Am Ende spielte Orr 20 Spiele mit den Black Hawks in der Saison 1976-77 und sechs weitere in der Saison 1978-79, nachdem er 1977-78 nach einer Knieoperation aussetzen musste.
In dieser verlorenen Saison hatten die Skalpelle einen so hohen Tribut gefordert, dass Orr wusste, dass seine Zeit abgelaufen war.
„Mit den heutigen Möglichkeiten und der Art und Weise, wie sie die Operationen durchführen, den Produkten, die es gibt, wäre es für jeden Athleten von damals (vor ein paar Jahren) heute besser“, sagte Orr 2013 gegenüber The Hockey News. „Als ich gespielt habe, hat man es vereist, man hat geheizt – es gab ein heißes Gel – und das war’s.“
Er hatte schließlich einen totalen Knieersatz im Jahr 2004 und sagte, er hätte es viel früher machen sollen.
In „Orr: My Story“, seiner Autobiografie aus dem Jahr 2013, beschrieb er die Qualen seiner letzten Monate in der NHL.
„Ich ging mit dem Bein voran und Treppensteigen war schwierig“, schrieb Orr. „Ich hatte zu diesem Zeitpunkt bereits mehrere Operationen an meinem linken Knie hinter mir. Der Knorpel wächst nicht nach, er bricht immer weiter ab und lässt immer mehr von der Knochenoberfläche frei. Beide Menisken waren weg, Knochen rieb auf Knochen und Späne brachen ab. Knochensporne und Arthritis ließen das Gelenk anschwellen und unbeweglich werden. Ich konnte nicht mehr schneiden, ich konnte nicht mehr beschleunigen, ich konnte nicht mehr auf dem Niveau spielen, das ich von mir selbst erwartete. Ich hatte immer gesagt, dass ich so lange spielen würde, bis ich nicht mehr skaten könnte. Schließlich wusste ich, dass dieser Tag gekommen war.“
Orr erzielte sein letztes Tor am 28. Oktober 1978 gegen die Detroit Red Wings, bevor er elf Tage später auf einer Pressekonferenz unter Tränen seinen Rücktritt bekannt gab.
„Es hatte keinen Sinn, die Tatsache zu verbergen, dass ich am Boden zerstört war“, sagte er später. „Eishockey war mein Leben gewesen. Ich war erst 30 Jahre alt, ein Alter, in dem viele Verteidiger in ihren besten Jahren sind. Jeder, der sein ganzes Leben einer Sache gewidmet hat, nur um sie dann weggenommen zu bekommen, weiß, dass es nicht so einfach ist, sich einfach zu verabschieden.“
Die unvergleichlichen Howe und Jean Beliveau und zahllose andere überhäuften einen Superstar mit Lob, der das Spiel nicht zu seinen eigenen Bedingungen verlassen wollte. Bis heute wird Orr nicht nur für seine unvergleichlichen Leistungen gelobt, sondern auch dafür, dass er sie auf Knien erreichte, die seit seiner Rookie-Saison ein Scherbenhaufen waren.

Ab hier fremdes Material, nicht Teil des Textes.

Glutathione metabolism - Bacillus sp. JS
KEGG pathway bjs00480
Organism: Bacillus sp. JS (Prokaryotes > Bacteria > Bacilli > Bacillus)
Class: Metabolism > Metabolism of other amino acids

Reactions:
  5-Oxoproline => L-Glutamate. ATP + 5-Oxoproline + 2 H2O <=> ADP + Orthophosphate + L-Glutamate (R00251, EC 3.5.2.9). Catalysed by 5-oxoprolinase (ATP-hydrolysing) subunit A: MY9_0423.
  Glutathione => Glutathione disulfide. Hydrogen peroxide + 2 Glutathione <=> Glutathione disulfide + 2 H2O (R00274, EC 1.11.1.9). Catalysed by glutathione peroxidase: MY9_2192.
  Glutathione => Cys-Gly + L-Glutamate. Glutathione + H2O <=> Cys-Gly + L-Glutamate (R00494, EC 3.4.19.13). Catalysed by gamma-glutamyltranspeptidase / glutathione hydrolase: MY9_2011.
  Cys-Gly => Glycine + L-Cysteine. Cys-Gly + H2O <=> L-Cysteine + Glycine (R00899, EC 3.4.11.1). Catalysed by leucyl aminopeptidase: MY9_3216.
  Glutathione + L-Amino acid => (5-L-Glutamyl)-L-amino acid + Cys-Gly. Glutathione + L-Amino acid <=> Cys-Gly + (5-L-Glutamyl)-L-amino acid (R01262, EC 2.3.2.2). Catalysed by gamma-glutamyltranspeptidase / glutathione hydrolase: MY9_2011.
  R-S-Glutathione => R-S-Cysteinylglycine + L-Glutamate. R-S-Glutathione + H2O <=> R-S-Cysteinylglycine + L-Glutamate (R03916, EC 2.3.2.2). Catalysed by gamma-glutamyltranspeptidase / glutathione hydrolase: MY9_2011.
  R-S-Cysteinylglycine => S-Substituted L-cysteine + Glycine. R-S-Cysteinylglycine + H2O <=> S-Substituted L-cysteine + Glycine (R04951, EC 3.4.11.1). Catalysed by leucyl aminopeptidase: MY9_3216.
  NADP+ => NADPH. Isocitrate + NADP+ <=> 2-Oxoglutarate + CO2 + NADPH + H+ (R00267, EC 1.1.1.42). Catalysed by isocitrate dehydrogenase: MY9_2905.
  NADP+ => NADPH. 6-Phospho-D-gluconate + NADP+ <=> D-Ribulose 5-phosphate + CO2 + NADPH + H+ (R01528, EC 1.1.1.44). Catalysed by 6-phosphogluconate dehydrogenase: MY9_2405, MY9_4144.
  NADP+ => NADPH. beta-D-Glucose 6-phosphate + NADP+ <=> D-Glucono-1,5-lactone 6-phosphate + NADPH + H+ (R02736, EC 1.1.1.363, 1.1.1.49). Catalysed by glucose-6-phosphate 1-dehydrogenase: MY9_2404.
  Putrescine => Spermidine. S-Adenosylmethioninamine + Putrescine <=> 5'-Methylthioadenosine + Spermidine (R01920, EC 2.5.1.16). Catalysed by spermidine synthase: MY9_3836.
  Cadaverine => Aminopropylcadaverine. S-Adenosylmethioninamine + Cadaverine <=> 5'-Methylthioadenosine + Aminopropylcadaverine (R08359, EC 2.5.1.16). Catalysed by spermidine synthase: MY9_3836.
One subsystem of AGORA2 Akkermansia sp KLE1797, a genome-scale metabolic model of Akkermansia sp KLE1797, version 2.01: 15 reactions and 15 genes.

1. aspartate kinase, irreversible
   L-aspartate + ATP => 4-Phospho-L-aspartate + ADP  (cytosol)
   Genes: HMPREF3038_RS01870

2. aspartate-semialdehyde dehydrogenase, EC 1.2.1.11
   L-Aspartate 4-semialdehyde + NADP+ + phosphate <=> 4-Phospho-L-aspartate + H+ + NADPH  (cytosol)
   Genes: HMPREF3038_RS00585

3. Choline sulfate sulfohydrolase, EC 3.1.6.6
   Choline sulfate + H2O => Choline + H+ + sulfate  (cytosol)
   Genes: HMPREF3038_RS08935

4. homoserine dehydrogenase (NADH), EC 1.1.1.3
   L-homoserine + NAD+ <=> L-Aspartate 4-semialdehyde + H+ + NADH  (cytosol)
   Genes: HMPREF3038_RS01865

5. homoserine dehydrogenase (NADPH), EC 1.1.1.3
   L-homoserine + NADP+ <=> L-Aspartate 4-semialdehyde + H+ + NADPH  (cytosol)
   Genes: HMPREF3038_RS01865

6. 3-Phospho-D-glycerateNAD+ 2-oxidoreductase, EC 1.1.1.95
   3-Phospho-D-glycerate + NAD+ <=> 3-phosphonatooxypyruvate(3-) + H+ + NADH  (cytosol)
   Genes: HMPREF3038_RS01620

7. Phosphoserine Phosphatase (L-Serine), EC 3.1.3.3
   H2O + O-Phospho-L-serine => phosphate + L-serine  (cytosol)
   Genes: HMPREF3038_RS07180

8. Glycine Hydroxymethyltransferase, Reversible, EC 2.1.2.1
   L-serine + 5,6,7,8-Tetrahydrofolate <=> Glycine + H2O + 5,10-Methylenetetrahydrofolate  (cytosol)
   Genes: HMPREF3038_RS08220

9. glycine-cleavage complex, EC 1.4.4.2
   Glycine + H+ + Lipoylprotein => S-Aminomethyldihydrolipoylprotein + CO2  (cytosol)
   Genes: HMPREF3038_RS07250

10. glycine cleavage complex, EC 2.1.2.10
   S-Aminomethyldihydrolipoylprotein + 5,6,7,8-Tetrahydrofolate => Dihydrolipolprotein + 5,10-Methylenetetrahydrofolate + Ammonium  (cytosol)
   Genes: HMPREF3038_RS07240 and HMPREF3038_RS07245

11. glycine-cleavage complex, EC 1.8.1.4
   Dihydrolipolprotein + NAD+ => H+ + Lipoylprotein + NADH  (cytosol)
   Genes: HMPREF3038_RS08540 or (HMPREF3038_RS07245 and HMPREF3038_RS07250) or (unknown gene and HMPREF3038_RS07245 and unknown gene)

12. glycine C-acetyltransferase, EC 2.3.1.29
   Acetyl-CoA + Glycine <=> L-2-amino-3-oxobutanoic acid + CoA  (cytosol)
   Genes: HMPREF3038_RS11855

13. serine-pyruvate aminotransferase, EC 2.6.1.51
   Pyruvate + L-serine <=> L-alanine + 3-hydroxypyruvate  (cytosol)
   Genes: HMPREF3038_RS01610 and unknown gene

14. L-threonine dehydrogenase, EC 1.1.1.103
   NAD+ + L-threonine => L-2-amino-3-oxobutanoic acid + H+ + NADH  (cytosol)
   Genes: HMPREF3038_RS09675

15. L-Threonine Deaminase, EC 4.3.1.19
   L-threonine => 2-Oxobutanoate + Ammonium  (cytosol)
   Genes: HMPREF3038_RS00955

Genes: HMPREF3038_RS00585, HMPREF3038_RS01870, HMPREF3038_RS08935, HMPREF3038_RS07250, HMPREF3038_RS07240, HMPREF3038_RS07245, HMPREF3038_RS08540, HMPREF3038_RS08220, HMPREF3038_RS11855, HMPREF3038_RS01865, HMPREF3038_RS01620, HMPREF3038_RS07180, HMPREF3038_RS01610, HMPREF3038_RS09675, HMPREF3038_RS00955

Subsystem: Glycine, serine, alanine, and threonine metabolism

Die Bruins-Ikone wird für immer Teil der Diskussion sein, wenn Fans und Wissenschaftler über die Besten der Besten diskutieren, die jemals Eishockey gespielt haben. Orr ist einfach nur glücklich mit dem, was er während einer viel zu kurzen Karriere erreichen konnte, zu viele gute Jahre blieben in seinem Herzen, als er von seinen Knien verraten wurde.

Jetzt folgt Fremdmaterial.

Exchange/demand reaction in Limosilactobacillus mucosae
Subsystem of Limosilactobacillus_mucosae_MAG_01_testmultiplegenomes (TheMEMOLab/SalmonMicrobialGenomeAtlas_SMGA), a genome-scale metabolic model of Limosilactobacillus mucosae. It holds 94 reactions and 31 genes.

- ATP + Water -> ADP + proton + hydrogenphosphate in the cytosol. Demand for ATP, Cytosolic, no gene assigned.
- -> DNA replication in the cytosol. DNA replication, encoded by Limosilactobacillus_mucosae_MAG_01__testmultiplegenomes.RAST.CDS.39 or (Limosilactobacillus_mucosae_MAG_01__testmultiplegenomes.RAST.CDS.469 and Limosilactobacillus_mucosae_MAG_01__testmultiplegenomes.RAST.CDS.417 and Limosilactobacillus_mucosae_MAG_01__testmultiplegenomes.RAST.CDS.129 and Limosilactobacillus_mucosae_MAG_01__testmultiplegenomes.RAST.CDS.528).
- -> Protein biosynthesis in the cytosol. Protein biosynthesis, encoded by Limosilactobacillus_mucosae_MAG_01__testmultiplegenomes.RAST.CDS.622 and Limosilactobacillus_mucosae_MAG_01__testmultiplegenomes.RAST.CDS.301 and Limosilactobacillus_mucosae_MAG_01__testmultiplegenomes.RAST.CDS.233 and Limosilactobacillus_mucosae_MAG_01__testmultiplegenomes.RAST.CDS.446 and Limosilactobacillus_mucosae_MAG_01__testmultiplegenomes.RAST.CDS.521 and Limosilactobacillus_mucosae_MAG_01__testmultiplegenomes.RAST.CDS.602 and Limosilactobacillus_mucosae_MAG_01__testmultiplegenomes.RAST.CDS.467 and (Limosilactobacillus_mucosae_MAG_01__testmultiplegenomes.RAST.CDS.445 or Limosilactobacillus_mucosae_MAG_01__testmultiplegenomes.RAST.CDS.15) and Limosilactobacillus_mucosae_MAG_01__testmultiplegenomes.RAST.CDS.456 and Limosilactobacillus_mucosae_MAG_01__testmultiplegenomes.RAST.CDS.227 and (Limosilactobacillus_mucosae_MAG_01__testmultiplegenomes.RAST.CDS.641 or Limosilactobacillus_mucosae_MAG_01__testmultiplegenomes.RAST.CDS.149) and Limosilactobacillus_mucosae_MAG_01__testmultiplegenomes.RAST.CDS.466 and Limosilactobacillus_mucosae_MAG_01__testmultiplegenomes.RAST.CDS.568 and Limosilactobacillus_mucosae_MAG_01__testmultiplegenomes.RAST.CDS.418 and Limosilactobacillus_mucosae_MAG_01__testmultiplegenomes.RAST.CDS.419 and Limosilactobacillus_mucosae_MAG_01__testmultiplegenomes.RAST.CDS.411 and Limosilactobacillus_mucosae_MAG_01__testmultiplegenomes.RAST.CDS.68 and Limosilactobacillus_mucosae_MAG_01__testmultiplegenomes.RAST.CDS.655 and Limosilactobacillus_mucosae_MAG_01__testmultiplegenomes.RAST.CDS.603 and Limosilactobacillus_mucosae_MAG_01__testmultiplegenomes.RAST.CDS.569 and Limosilactobacillus_mucosae_MAG_01__testmultiplegenomes.RAST.CDS.130 and Limosilactobacillus_mucosae_MAG_01__testmultiplegenomes.RAST.CDS.104.
- -> RNA transcription in the cytosol. RNA transcription, encoded by Limosilactobacillus_mucosae_MAG_01__testmultiplegenomes.RAST.CDS.527 and Limosilactobacillus_mucosae_MAG_01__testmultiplegenomes.RAST.CDS.37.
Boundary reactions, extracellular space, both ways: 1,2-Diacyl-sn-glycerol (dioctadecanoyl, n-C18:0); meso-2,6-Diaminoheptanedioate; 4-hydroxybenzoate; Acetate; Acetaldehyde; N-acetyl-D-glucosamine; S-Adenosyl-L-homocysteine; D-alanine; L-alanine; AMP; Arbutin; L-arginine; L-aspartate; Biotin; benzoate; Benzamide; calcium(2+); Cadmium; Choline; Choline sulfate; chorismate; Chloride; Carbon dioxide; Co2+; Cu2+; L-cysteine; Ethanol; Fe3+; Folate; D-Fructose; galactitol; D-Glucosamine; D-glucose; L-glutamate; Glycine; Glycerol; Guanosine; Oxidized glutathione; proton; Water; Hg2+; L-histidine; L-isoleucine; potassium; D-lactate; Lactose; L-leucine; L-lysine; Maltose; D-Mannose; D-Methionine; L-methionine; L-methionine-R-sulfoxide; L-Methionine Sulfoxide; magnesium; Mn2+; D-Mannitol; Sodium; Nicotinate; Ammonium; O2; Ornithine; Lead; L-phenylalanine; Protoheme; hydrogenphosphate; (R)-Pantothenate; L-proline; Putrescine; Riboflavin; Salicin; D-glucitol; D-serine; L-serine; Siroheme; sulfate; Spermidine; Succinate; Sucrose; Thiamin; L-threonine; Thymidine; Trehalose; L-tryptophan; L-tyrosine; uracil; L-valine; aldehydo-D-xylose; Zinc.
Boundary reactions, cytosol, both ways: Produced biomass.

Genes: Limosilactobacillus_mucosae_MAG_01__testmultiplegenomes.RAST.CDS.39, Limosilactobacillus_mucosae_MAG_01__testmultiplegenomes.RAST.CDS.469, Limosilactobacillus_mucosae_MAG_01__testmultiplegenomes.RAST.CDS.417, Limosilactobacillus_mucosae_MAG_01__testmultiplegenomes.RAST.CDS.129, Limosilactobacillus_mucosae_MAG_01__testmultiplegenomes.RAST.CDS.528, Limosilactobacillus_mucosae_MAG_01__testmultiplegenomes.RAST.CDS.622, Limosilactobacillus_mucosae_MAG_01__testmultiplegenomes.RAST.CDS.301, Limosilactobacillus_mucosae_MAG_01__testmultiplegenomes.RAST.CDS.233, Limosilactobacillus_mucosae_MAG_01__testmultiplegenomes.RAST.CDS.446, Limosilactobacillus_mucosae_MAG_01__testmultiplegenomes.RAST.CDS.521, Limosilactobacillus_mucosae_MAG_01__testmultiplegenomes.RAST.CDS.602, Limosilactobacillus_mucosae_MAG_01__testmultiplegenomes.RAST.CDS.467, Limosilactobacillus_mucosae_MAG_01__testmultiplegenomes.RAST.CDS.445, Limosilactobacillus_mucosae_MAG_01__testmultiplegenomes.RAST.CDS.15, Limosilactobacillus_mucosae_MAG_01__testmultiplegenomes.RAST.CDS.456, Limosilactobacillus_mucosae_MAG_01__testmultiplegenomes.RAST.CDS.227, Limosilactobacillus_mucosae_MAG_01__testmultiplegenomes.RAST.CDS.641, Limosilactobacillus_mucosae_MAG_01__testmultiplegenomes.RAST.CDS.149, Limosilactobacillus_mucosae_MAG_01__testmultiplegenomes.RAST.CDS.466, Limosilactobacillus_mucosae_MAG_01__testmultiplegenomes.RAST.CDS.568, Limosilactobacillus_mucosae_MAG_01__testmultiplegenomes.RAST.CDS.418, Limosilactobacillus_mucosae_MAG_01__testmultiplegenomes.RAST.CDS.419, Limosilactobacillus_mucosae_MAG_01__testmultiplegenomes.RAST.CDS.411, Limosilactobacillus_mucosae_MAG_01__testmultiplegenomes.RAST.CDS.68, Limosilactobacillus_mucosae_MAG_01__testmultiplegenomes.RAST.CDS.655, Limosilactobacillus_mucosae_MAG_01__testmultiplegenomes.RAST.CDS.603, Limosilactobacillus_mucosae_MAG_01__testmultiplegenomes.RAST.CDS.569, Limosilactobacillus_mucosae_MAG_01__testmultiplegenomes.RAST.CDS.130, Limosilactobacillus_mucosae_MAG_01__testmultiplegenomes.RAST.CDS.104, Limosilactobacillus_mucosae_MAG_01__testmultiplegenomes.RAST.CDS.527, Limosilactobacillus_mucosae_MAG_01__testmultiplegenomes.RAST.CDS.37
MetaCyc:glycine betaine biosynthesis III (plants)
- H2O, water + Betaine aldehyde + NAD+ + 4.5 prot_Q9S795 → NADH + 2 H+, proton + Betaine in the chloroplast. p-cumic alcohol:NAD+ oxidoreductase (EC 1.2.1.8), encoded by At1g74920. Imported from aragem model, gpr from Uniprot
- NADH + 2 H+, proton + Betaine + 3.55765 prot_Q9S795 → H2O, water + Betaine aldehyde + NAD+ in the chloroplast. p-cumic alcohol:NAD+ oxidoreductase (reversible) (EC 1.2.1.8), encoded by At1g74920. Imported from aragem model, gpr from Uniprot

MetaCyc:UDP-N-acetyl-D-glucosamine biosynthesis II
- alpha-D-Glucose 6-phosphate + 0.00466817 prot_G01120 → D-Fructose 6-phosphate in the chloroplast. alpha-D-Glucose 6-phosphate ketol-isomerase (EC 5.3.1.9), encoded by ATYo_0_4G31890.
- D-Fructose 6-phosphate + 0.0239154 prot_G01120 → alpha-D-Glucose 6-phosphate in the chloroplast. alpha-D-Glucose 6-phosphate ketol-isomerase (reversible) (EC 5.3.1.9), encoded by ATYo_0_4G31890.

MetaCyc:sucrose degradation III (sucrose invertase)
- alpha-D-Glucose 6-phosphate + 0.00466817 prot_G01120 → D-Fructose 6-phosphate in the chloroplast. alpha-D-Glucose 6-phosphate ketol-isomerase (EC 5.3.1.9), encoded by ATYo_0_4G31890.
- D-Fructose 6-phosphate + 0.0239154 prot_G01120 → alpha-D-Glucose 6-phosphate in the chloroplast. alpha-D-Glucose 6-phosphate ketol-isomerase (reversible) (EC 5.3.1.9), encoded by ATYo_0_4G31890.

Tryptophan metabolism
- [FA0705] CoA 2:0 [Acetyl coenzyme A] + Serotonin + 0.234352 prot_Q9C666 → N-Acetylserotonin + CoA in the chloroplast. acetyl-CoA:aralkylamine N-acetyltransferase (EC 2.3.1.87), encoded by At1g26220. Imported from aragem model, gpr from Uniprot
- [FA0705] CoA 2:0 [Acetyl coenzyme A] + Serotonin + 0.307261 prot_Q7X9V3 → N-Acetylserotonin + CoA in the chloroplast. acetyl-CoA:aralkylamine N-acetyltransferase (EC 2.3.1.87), encoded by At1g32070. Imported from aragem model, gpr from Uniprot

MetaCyc:gallate biosynthesis
- 3-Dehydroquinate + 0.0491855 prot_G00825 → H2O, water + 3-Dehydroshikimate in the chloroplast. 3-dehydroquinate hydro-lyase (EC 4.2.1.10), encoded by ATYo_0_3G15620.
- H2O, water + 3-Dehydroshikimate + 0.0491855 prot_G00825 → 3-Dehydroquinate in the chloroplast. 3-dehydroquinate hydro-lyase (reversible) (EC 4.2.1.10), encoded by ATYo_0_3G15620.

MetaCyc:L-proline biosynthesis I (from L-glutamate)
- L-glutamic → H2O, water + H+, proton + (S)-1-pyrroline-5-carboxylate in the chloroplast. (spontaneous), no gene assigned.
- H2O, water + H+, proton + (S)-1-pyrroline-5-carboxylate → L-glutamic in the chloroplast. (spontaneous) (reversible), no gene assigned.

„Die wichtigen Dinge im Leben ändern sich nicht, wenn sich dein Glück gegen dich wendet, und diese Dinge sind für Berühmtheiten nicht anders als für jeden anderen“, schrieb Orr. „Niemand wird Erfolg haben, ohne Rückschläge zu erleiden. Niemand wird alleine erfolgreich sein – was manchmal wie eine individuelle Leistung aussieht, ist immer das Ergebnis einer Teamleistung. Und wenn man niedergeschlagen wird, gibt es wirklich nur eine Sache zu tun.“
Und es gibt keinen Eishockeyspieler, der besser wieder aufgestanden ist als die Nummer 4, Bobby Orr.